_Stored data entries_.
ModelSEED biochemistry: compounds

Benzyl (2R,3S)-2-methyl-3-hydroxybutanoate (cpd02778): formula C12H16O3, charge 0, mass 208.0; SMILES C[C@H](O)[C@@H](C)C(=O)OCc1ccccc1; InChIKey VDARBCCMTDKLBW-ZJUUUORDSA-N; synonyms 3-hydroxy-2-methyl-butanoic acid benzyl ester; benzyl (2R,3S)-3-hydroxy-2-methylbutanoate; KEGG C04561; MetaCyc BENZYL-2R3S-2-METHYL-3-HYDROXYBUTANOA; ChEBI 16239; reaction: NADP + Benzyl (2R,3S)-2-methyl-3-hydroxybutanoate <=> NADPH + H+ + Benzyl 2-methyl-3-oxobutanoate (rxn03033)
Benzyl (2S,3S)-2-methyl-3-hydroxybutanoate (cpd02779): formula C12H16O3, charge 0, mass 208.0; SMILES C[C@H](O)[C@H](C)C(=O)OCc1ccccc1; InChIKey VDARBCCMTDKLBW-UWVGGRQHSA-N; KEGG C04562
S-(N-Hydroxy-N-methylcarbamoyl)glutathione (cpd02781): formula C12H19N4O8S, charge -1, mass 379.0; SMILES CN(O)C(=O)SC[C@H](NC(=O)CC[C@H]([NH3+])C(=O)[O-])C(=O)NCC(=O)[O-]; InChIKey RITFSVQFPRZDHQ-BQBZGAKWSA-M; KEGG C04572
2-Deoxy-2,3-dehydro-N-acetylneuraminic acid (cpd02789): formula C11H16NO8, charge -1, mass 290.0; SMILES CC(=O)N[C@H]1[C@H]([C@H](O)[C@H](O)CO)OC(C(=O)[O-])=C[C@@H]1O; InChIKey JINJZWSZQKHCIP-UFGQHTETSA-M; synonyms 2-deoxy-2,3-dehydro-N-acetylneuraminate; 5-acetamido-2,6-anhydro-3,5-dideoxy-D-glycero-D-galacto-non-2-enonate; Neu2en5Ac; KEGG C04580; MetaCyc CPD-23638; reaction: N-Acetyl-alpha-neuraminate => H2O + 2-Deoxy-2,3-dehydro-N-acetylneuraminic acid (rxn60395)
6-Hydroxyl-1,6-dihydropurine ribonucleoside (cpd02792): formula C10H14N4O5, charge 0, mass 270.0; SMILES OC[C@H]1O[C@@H](n2cnc3c2N=CN[C@@H]3O)[C@H](O)[C@@H]1O; InChIKey WGRXVKRHIMUTPD-HRNNJVHXSA-N; synonyms (6R)-1,6-Dihydroinosine; (6R)-1,6-dihydro-Inosine; KEGG C04583
6-Imino-5-oxocyclohexa-1,3-dienecarboxylate (cpd02793): formula C7H4NO3, charge -1, mass 150.0; SMILES N=C1C(=O)C=CC=C1C(=O)[O-]; InChIKey BQEPLNUEGNSUTM-UHFFFAOYSA-M; synonyms 6-imino-5-oxocyclohexa-1,3-diene-1-carboxylate; KEGG C04584; MetaCyc CPD-386; ChEBI 57583; reaction: O2 + 3-Hydroxyanthranilate => H2O2 + 6-Imino-5-oxocyclohexa-1,3-dienecarboxylate (rxn01928)
Diethyl (2R,3R)-2-methyl-3-hydroxysuccinate (cpd02794): formula C9H16O5, charge 0, mass 204.0; SMILES CCOC(=O)[C@H](C)[C@@H](O)C(=O)OCC; InChIKey UNVUFOXAXGOVFT-RNFRBKRXSA-N; synonyms 2-hydroxy-3-methyl-succinic acid diethyl ester; diethyl (2R,3R)-2-hydroxy-3-methylbutanedioate; KEGG C04586; MetaCyc DIETHYL-2R3R-2-METHYL-3-HYDROXYSUCCIN; ChEBI 17132; reaction: NADP + Diethyl (2R,3R)-2-methyl-3-hydroxysuccinate <=> NADPH + H+ + Diethyl oxalpropionate (rxn03045)
Diethyl (2S,3R)-2-methyl-3-hydroxysuccinate (cpd02795): formula C9H16O5, charge 0, mass 204.0; SMILES CCOC(=O)[C@@H](C)[C@@H](O)C(=O)OCC; InChIKey UNVUFOXAXGOVFT-NKWVEPMBSA-N; KEGG C04587
UDP-N-acetyl-D-galactosamine 4,6-bissulfate (cpd02796): formula C17H23N3O23P2S2, charge -4, mass 763.0; SMILES CC(=O)N[C@H]1[C@@H](OP(=O)([O-])OP(=O)([O-])OC[C@H]2O[C@@H](n3ccc(=O)[nH]c3=O)[C@H](O)[C@@H]2O)O[C@H](COS(=O)(=O)[O-])[C@H](OS(=O)(=O)[O-])[C@@H]1O; InChIKey LPADIYKTUSHKJJ-ACMLXWNCSA-J; synonyms UDP-N-acetyl-alpha-D-galactosamine 4,6-bissulfate; KEGG C04589; MetaCyc UDP-ACETYL-ETCETERA-BISSULFATE; ChEBI 132115; reaction: Adenosine 3-5-bisphosphate + H+ + UDP-N-acetyl-D-galactosamine 4,6-bissulfate => 3-phosphoadenylylsulfate + UDP-N-acetyl-D-galactosamine 4-sulfate (rxn03088)
5-(3,4-Diacetoxybut-1-ynyl)-2,2'-bithiophene (cpd02806): formula C16H14O4S2, charge 0, mass 334.0; SMILES CC(=O)OCC(C#Cc1ccc(-c2cccs2)s1)OC(C)=O; InChIKey RGIIXLVKXLFDLP-UHFFFAOYSA-N; synonyms 1-(2,2'-bithien-5-yl)but-1-yne-3,4-diyl diacetate; KEGG C04606; MetaCyc 5-34-DIACETOXYBUT-1-YNYL-22-BITHIOP; ChEBI 16013; reaction: H2O + 5-(3,4-Diacetoxybut-1-ynyl)-2,2'-bithiophene => Acetate + H+ + 5-(3-Hydroxy-4-acetoxybut-1-ynyl)-2,2'-bithiophene (rxn03119)
D-Galactosyl-3-N-acetyl-beta-D-galactosamine (cpd02808): formula C14H25NO11, charge 0, mass 383.0; SMILES CC(=O)N[C@@H]1[C@@H](O[C@@H]2O[C@H](CO)[C@H](O)[C@H](O)[C@H]2O)[C@@H](O)[C@@H](CO)O[C@H]1O; InChIKey HMQPEDMEOBLSQB-UFLFEMAHSA-N; synonyms beta-D-Galp-(1->3)-beta-D-GalpNAc; beta-D-galactosyl-(1->3)-N-acetyl-beta-D-galactosamine; KEGG C04610; MetaCyc CPD-8546; reaction: H2O + D-Galactosyl-3-(N-acetyl-beta-D-galactosaminyl)-L-serine <=> L-Serine + D-Galactosyl-3-N-acetyl-beta-D-galactosamine (rxn03121)
Indol-3-ylacetyl-myo-inositol L-arabinoside (cpd02809): formula C21H27NO11, charge 0, mass 469.0; SMILES O=C(Cc1c[nH]c2ccccc12)O[C@@H]1[C@H](O)[C@@H](O)[C@H](O[C@@H]2OC[C@H](O)[C@H](O)[C@H]2O)[C@@H](O)[C@@H]1O; InChIKey RBVNENAKUTUHCM-WLTDUWBPSA-N; KEGG C04611; reaction: UDP-L-arabinose + Indole-3-acetyl-myo-inositol <=> UDP + H+ + Indol-3-ylacetyl-myo-inositol L-arabinoside (rxn03011)
3-(alpha-D-Mannosyl)-beta-D-mannosyl-R (cpd02811): formula C12H21O11R, charge 0, mass 342.0; SMILES *O[C@@H]1O[C@H](CO)[C@@H](O)[C@H](O[C@H]2O[C@H](CO)[C@@H](O)[C@H](O)[C@@H]2O)[C@@H]1O; synonyms alpha-D-Mannosyl-1,3-(R1)-beta-D-mannosyl-R2; alpha-D-mannosyl-1,3-(R1)-beta-D-mannosyl-R2; an alpha-D-Man-(1->3)-beta-D-Man-R; KEGG C04614; MetaCyc ALPHA-D-MANNOSYL-13-R1-BETA-D-MANNOSY, alpha-D-Man-13-beta-D-Man-R; reaction: UDP-N-acetylglucosamine + 3-(alpha-D-Mannosyl)-beta-D-mannosyl-R <=> UDP + H+ + 3-(2-[N-Acetyl-beta-D-glucosaminyl]-alpha-D-mannosyl)-beta-D- mannosyl-R (rxn17492)
(E)-2-(2-Furyl)-3-(5-nitro-2-furyl)acrylamide (cpd02813): formula C11H8N2O5, charge 0, mass 248.0; SMILES NC(=O)/C(=C/c1ccc([N+](=O)[O-])o1)c1ccco1; InChIKey LYAHJFZLDZDIOH-SOFGYWHQSA-N; synonyms (2E)-2-(2-furyl)-3-(5-nitro-2-furyl)prop-2-enamide; KEGG C04621; MetaCyc CPD-2204; ChEBI 15659; reaction: (E)-2-(2-Furyl)-3-(5-nitro-2-furyl)acrylamide <=> (Z)-2-(2-Furyl)-3-(5-nitro-2-furyl)acrylamide (rxn03125)
(Z)-2-(2-Furyl)-3-(5-nitro-2-furyl)acrylamide (cpd02814): formula C11H8N2O5, charge 0, mass 248.0; SMILES NC(=O)/C(=C\c1ccc([N+](=O)[O-])o1)c1ccco1; InChIKey LYAHJFZLDZDIOH-VURMDHGXSA-N; synonyms (2Z)-2-(2-furyl)-3-(5-nitro-2-furyl)prop-2-enamide; 2-(2-Furyl)-3-(5-nitro-2-furyl)acrylamide; AF 2; AF-2; Furylfuramide; KEGG C04622, C19558; MetaCyc Z-2-2-FURYL-3-5-NITRO-2-FURYLACRYL; ChEBI 15660; reaction: (E)-2-(2-Furyl)-3-(5-nitro-2-furyl)acrylamide <=> (Z)-2-(2-Furyl)-3-(5-nitro-2-furyl)acrylamide (rxn03125)
Trimethylamine(alkyl-substituted derivatives) (cpd02818): formula C3H10N, charge 1, mass 60.0
(2S,3S)-2-Hydroxytridecane-1,2,3-tricarboxylate (cpd02837): formula C16H25O7, charge -3, mass 329.0; SMILES CCCCCCCCCC[C@H](C(=O)[O-])C(O)(CC(=O)[O-])C(=O)[O-]; InChIKey DQIHPEKINXOMBM-WBMJQRKESA-K; synonyms (1S,2S)-1-decyl-2-hydroxypropane-1,2,3-tricarboxylate; KEGG C04655; MetaCyc HYDROXYTRIDECANE-ETCETERA-TRICARBOXYLATE; ChEBI 57430; reaction: CoA + H+ + (2S,3S)-2-Hydroxytridecane-1,2,3-tricarboxylate <=> H2O + Oxaloacetate + Lauroyl-CoA (rxn02652)
3'-Deoxydihydrostreptomycin 6,3''-bis-phosphate (cpd02839): formula C21H42N7O17P2, charge -1, mass 728.0; SMILES C[NH2+][C@@H]1[C@H](O[C@H]2[C@H](O[C@H]3[C@H](O)[C@@H](OP(=O)([O-])[O-])[C@H]([NH+]=C(N)N)[C@@H](O)[C@@H]3[NH+]=C(N)N)O[C@@H](C)[C@@H]2CO)O[C@@H](CO)[C@H](O)[C@H]1OP(=O)([O-])[O-]; InChIKey PVNBAUCASRIGKP-AWMQQPGVSA-M; KEGG C04660
3alpha,7alpha,12beta-Trihydroxy-5beta-cholanate (cpd02840): formula C24H39O5, charge -1, mass 407.0; SMILES C[C@H](CCC(=O)[O-])[C@H]1CC[C@H]2[C@@H]3[C@H](O)C[C@@H]4C[C@H](O)CC[C@]4(C)[C@H]3C[C@@H](O)[C@]12C; InChIKey BHQCQFFYRZLCQQ-KRHHAYMPSA-M; synonyms 12-epicholate; 12-epicholic acid; 3alpha,7alpha,12beta-Trihydroxy-5beta-cholanic acid; 3alpha,7alpha,12beta-trihydroxy-5beta-cholan-24-oate; 3alpha,7alpha,12beta-trihydroxy-5beta-cholanic acid; KEGG C04661; MetaCyc CPD-1085; ChEBI 15755; reaction: NADP + 3alpha,7alpha,12beta-Trihydroxy-5beta-cholanate <=> NADPH + H+ + 3alpha,7alpha-Dihydroxy-12-oxo-5beta-cholanate (rxn02498)
5-Amino-1-ribofuranosylimidazole-4-carboxyamide (cpd02841): formula C9H14N4O5, charge 0, mass 273.0; SMILES NC(=O)c1ncn([C@@H]2O[C@H](CO)[C@@H](O)[C@H]2O)c1N; InChIKey RTRQQBHATOEIAF-UUOKFMHZSA-N; synonyms 5-Amino-1-beta-D-ribofuranosylimidazole-4-carboxamide; 5-Aminoimidazole-4-carboxamide-1-beta-D-ribofuranoside; 5-amino-1-(beta-D-ribofuranosyl)-1H-imidazole-4-carboxamide; 5-aminoimidazole-4-carboxamide-1-beta-D-ribofuranoside; AICA riboside; AICA-riboside; Acadesine; acadesine; KEGG C04663; MetaCyc CPD-22415
(1S,4S)-4-Hydroxy-3-oxocyclohexane-1-carboxylate (cpd02844): formula C7H9O4, charge -1, mass 157.0; SMILES O=C([O-])[C@H]1CC[C@H](O)C(=O)C1; InChIKey BYPXGAVDTZXOLE-WHFBIAKZSA-M; KEGG C04670; MetaCyc CPD-1945; ChEBI 57414; reaction: NAD + (1S,3R,4S)-3,4-Dihydroxycyclohexane-1-carboxylate <=> NADH + H+ + (1S,4S)-4-Hydroxy-3-oxocyclohexane-1-carboxylate (rxn03626)
m-Carboxyphenyl phenylacetamidomethylphosphonate (cpd02852): formula C16H14NO6P, charge -2, mass 347.0; SMILES O=C(Cc1ccccc1)NCP(=O)([O-])Oc1cccc(C(=O)[O-])c1; InChIKey PQNMYMXNEUQFAJ-UHFFFAOYSA-L; KEGG C04684
(1S,3R,4S)-3,4-Dihydroxycyclohexane-1-carboxylate (cpd02855): formula C7H11O4, charge -1, mass 159.0; SMILES O=C([O-])[C@H]1CC[C@H](O)[C@H](O)C1; InChIKey PTPROPUVXIZJPL-HCWXCVPCSA-M; KEGG C04687; MetaCyc CPD-1944; ChEBI 57413; reaction: NAD + (1S,3R,4S)-3,4-Dihydroxycyclohexane-1-carboxylate <=> NADH + H+ + (1S,4S)-4-Hydroxy-3-oxocyclohexane-1-carboxylate (rxn03626)
Methyl-2-alpha-L-fucopyranosyl-beta-D-galactoside (cpd02860): formula C13H24O10, charge 0, mass 340.0; SMILES CO[C@@H]1O[C@H](CO)[C@H](O)[C@H](O)[C@H]1O[C@@H]1O[C@@H](C)[C@@H](O)[C@@H](O)[C@@H]1O; InChIKey ZUPSABSQBFCIOU-IBVRSMRASA-N; synonyms methyl 2-O-(6-deoxy-alpha-L-galactopyranosyl)-beta-D-galactopyranoside; KEGG C04698; MetaCyc CPD-8198; ChEBI 17512; reaction: H2O + Methyl-2-alpha-L-fucopyranosyl-beta-D-galactoside <=> L-Fucose + Methyl beta-D-galactoside (rxn02977)
1-(beta-D-Galactosyl)-2-(2-hydroxyacyl)sphingosine (cpd02866): formula C26H49NO9R, charge 1, mass 519.0; SMILES *C(=O)C(O)[NH2+]C(CO[C@@H]1O[C@H](CO)[C@H](O)[C@H](O)[C@H]1O)C(O)/C=C/CCCCCCCCCCCCC; KEGG C04708; reaction: UDP-galactose + 2-(2-Hydroxyacyl)sphingosine <=> UDP + H+ + 1-(beta-D-Galactosyl)-2-(2-hydroxyacyl)sphingosine (rxn06653)
3'-Deoxydihydrostreptomycin 3'alpha,6-bisphosphate (cpd02867): formula C21H42N7O17P2, charge -1, mass 728.0; SMILES C[NH2+][C@@H]1[C@H](O[C@H]2[C@H](O[C@H]3[C@H](O)[C@@H](OP(=O)([O-])[O-])[C@H]([NH+]=C(N)N)[C@@H](O)[C@@H]3[NH+]=C(N)N)O[C@@H](C)[C@@H]2COP(=O)([O-])[O-])O[C@@H](CO)[C@H](O)[C@H]1O; InChIKey GAODGIPKEKRVEC-MLIDHZNVSA-M; KEGG C04709
5-(3-Hydroxy-4-acetoxybut-1-ynyl)-2,2'-bithiophene (cpd02868): formula C14H12O3S2, charge 0, mass 292.0; SMILES CC(=O)OCC(O)C#Cc1ccc(-c2cccs2)s1; InChIKey PNRXZPUOVXRYEX-UHFFFAOYSA-N; synonyms 1-acetoxy-4-[2,2']bithiophenyl-5-ylbut-3-yn-2-ol; 4-(2,2'-bithien-5-yl)-2-hydroxybut-3-yn-1-yl acetate; KEGG C04711; MetaCyc 5-3-HYDROXY-4-ACETOXYBUT-1-YNYL-22-B; ChEBI 17229; reaction: H2O + 5-(3,4-Diacetoxybut-1-ynyl)-2,2'-bithiophene => Acetate + H+ + 5-(3-Hydroxy-4-acetoxybut-1-ynyl)-2,2'-bithiophene (rxn03119)
(25S)-5beta-Spirostan-3beta-ol 3-O-beta-D-glucoside (cpd02872): formula C33H54O8, charge 0, mass 578.0; SMILES C[C@H]1CC[C@@]2(OC1)O[C@H]1C[C@H]3[C@@H]4CC[C@@H]5C[C@@H](O[C@@H]6O[C@H](CO)[C@@H](O)[C@H](O)[C@H]6O)CC[C@]5(C)[C@H]4CC[C@]3(C)[C@H]1[C@@H]2C; InChIKey ZNEIIZNXGCIAAL-TXUJEBAWSA-N; synonyms (25S)-5-beta-spirostan-3-beta-ol 3-0-beta-D-glucoside; (25S)-5beta-spirostan-3beta-yl beta-D-glucopyranoside; (25S)-5beta-spirostan-3beta-yl beta-D-glucoside; Asparagoside A; KEGG C08886; MetaCyc CPD-1947; ChEBI 15579; reaction: UDP-glucose + Sarsasapogenin <=> UDP + H+ + (25S)-5beta-Spirostan-3beta-ol 3-O-beta-D-glucoside (rxn03029)
3alpha,12alpha-Dihydroxy-5beta-cholan-24-oylglycine (cpd02877): formula C26H42NO5, charge -1, mass 448.0; SMILES C[C@@H](CCC(=O)NCC(=O)[O-])[C@H]1CC[C@H]2[C@@H]3CC[C@@H]4C[C@H](O)CC[C@]4(C)[C@H]3C[C@H](O)[C@]12C; InChIKey WVULKSPCQVQLCU-ZGFCPQMKSA-M; KEGG C04721
D-Galactosyl-D-galactosyl-D-glucosyl-N-acylsphingosine (cpd02895): formula C37H66NO18R, charge 0, mass 813.0; reaction: H2O + D-Galactosyl-D-galactosyl-D-glucosyl-N-acylsphingosine <=> Galactose + LacCer (rxn02492)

_Assignment_. Each line of the records above, from the first through the one containing "2-Deoxy-2,3-dehydro-N-acetylneuraminic acid (cpd02789): formula", is to be retyped exactly; no other line belongs.

_Answer box_.
ModelSEED biochemistry: compounds

Benzyl (2R,3S)-2-methyl-3-hydroxybutanoate (cpd02778): formula C12H16O3, charge 0, mass 208.0; SMILES C[C@H](O)[C@@H](C)C(=O)OCc1ccccc1; InChIKey VDARBCCMTDKLBW-ZJUUUORDSA-N; synonyms 3-hydroxy-2-methyl-butanoic acid benzyl ester; benzyl (2R,3S)-3-hydroxy-2-methylbutanoate; KEGG C04561; MetaCyc BENZYL-2R3S-2-METHYL-3-HYDROXYBUTANOA; ChEBI 16239; reaction: NADP + Benzyl (2R,3S)-2-methyl-3-hydroxybutanoate <=> NADPH + H+ + Benzyl 2-methyl-3-oxobutanoate (rxn03033)
Benzyl (2S,3S)-2-methyl-3-hydroxybutanoate (cpd02779): formula C12H16O3, charge 0, mass 208.0; SMILES C[C@H](O)[C@H](C)C(=O)OCc1ccccc1; InChIKey VDARBCCMTDKLBW-UWVGGRQHSA-N; KEGG C04562
S-(N-Hydroxy-N-methylcarbamoyl)glutathione (cpd02781): formula C12H19N4O8S, charge -1, mass 379.0; SMILES CN(O)C(=O)SC[C@H](NC(=O)CC[C@H]([NH3+])C(=O)[O-])C(=O)NCC(=O)[O-]; InChIKey RITFSVQFPRZDHQ-BQBZGAKWSA-M; KEGG C04572
2-Deoxy-2,3-dehydro-N-acetylneuraminic acid (cpd02789): formula C11H16NO8, charge -1, mass 290.0; SMILES CC(=O)N[C@H]1[C@H]([C@H](O)[C@H](O)CO)OC(C(=O)[O-])=C[C@@H]1O; InChIKey JINJZWSZQKHCIP-UFGQHTETSA-M; synonyms 2-deoxy-2,3-dehydro-N-acetylneuraminate; 5-acetamido-2,6-anhydro-3,5-dideoxy-D-glycero-D-galacto-non-2-enonate; Neu2en5Ac; KEGG C04580; MetaCyc CPD-23638; reaction: N-Acetyl-alpha-neuraminate => H2O + 2-Deoxy-2,3-dehydro-N-acetylneuraminic acid (rxn60395)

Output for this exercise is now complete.